## Stored records

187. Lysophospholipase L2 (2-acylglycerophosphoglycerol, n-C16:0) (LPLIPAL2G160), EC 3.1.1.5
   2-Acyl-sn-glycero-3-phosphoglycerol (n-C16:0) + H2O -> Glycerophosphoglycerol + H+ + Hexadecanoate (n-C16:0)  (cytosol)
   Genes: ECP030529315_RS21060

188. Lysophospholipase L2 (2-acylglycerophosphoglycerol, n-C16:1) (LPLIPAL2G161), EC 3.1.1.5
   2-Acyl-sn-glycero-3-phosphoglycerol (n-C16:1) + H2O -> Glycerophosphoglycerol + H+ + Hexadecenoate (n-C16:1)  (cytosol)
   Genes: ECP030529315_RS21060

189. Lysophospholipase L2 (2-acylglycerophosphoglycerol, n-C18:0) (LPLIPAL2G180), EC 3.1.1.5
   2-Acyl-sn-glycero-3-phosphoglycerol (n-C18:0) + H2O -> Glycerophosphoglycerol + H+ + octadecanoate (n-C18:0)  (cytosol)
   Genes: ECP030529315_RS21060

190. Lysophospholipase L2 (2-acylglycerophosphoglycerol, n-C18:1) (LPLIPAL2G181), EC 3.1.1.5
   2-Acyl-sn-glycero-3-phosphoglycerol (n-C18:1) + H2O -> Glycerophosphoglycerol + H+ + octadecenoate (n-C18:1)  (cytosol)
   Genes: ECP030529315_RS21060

## What you should do
Which lines above run from the one containing "189. Lysophospholipase L2" to the one containing "2-Acyl-sn-glycero-3-phosphoglycerol (n-C18:1) +"? Give them again exactly, both ends included.

## Task answer
189. Lysophospholipase L2 (2-acylglycerophosphoglycerol, n-C18:0) (LPLIPAL2G180), EC 3.1.1.5
   2-Acyl-sn-glycero-3-phosphoglycerol (n-C18:0) + H2O -> Glycerophosphoglycerol + H+ + octadecanoate (n-C18:0)  (cytosol)
   Genes: ECP030529315_RS21060

190. Lysophospholipase L2 (2-acylglycerophosphoglycerol, n-C18:1) (LPLIPAL2G181), EC 3.1.1.5
   2-Acyl-sn-glycero-3-phosphoglycerol (n-C18:1) + H2O -> Glycerophosphoglycerol + H+ + octadecenoate (n-C18:1)  (cytosol)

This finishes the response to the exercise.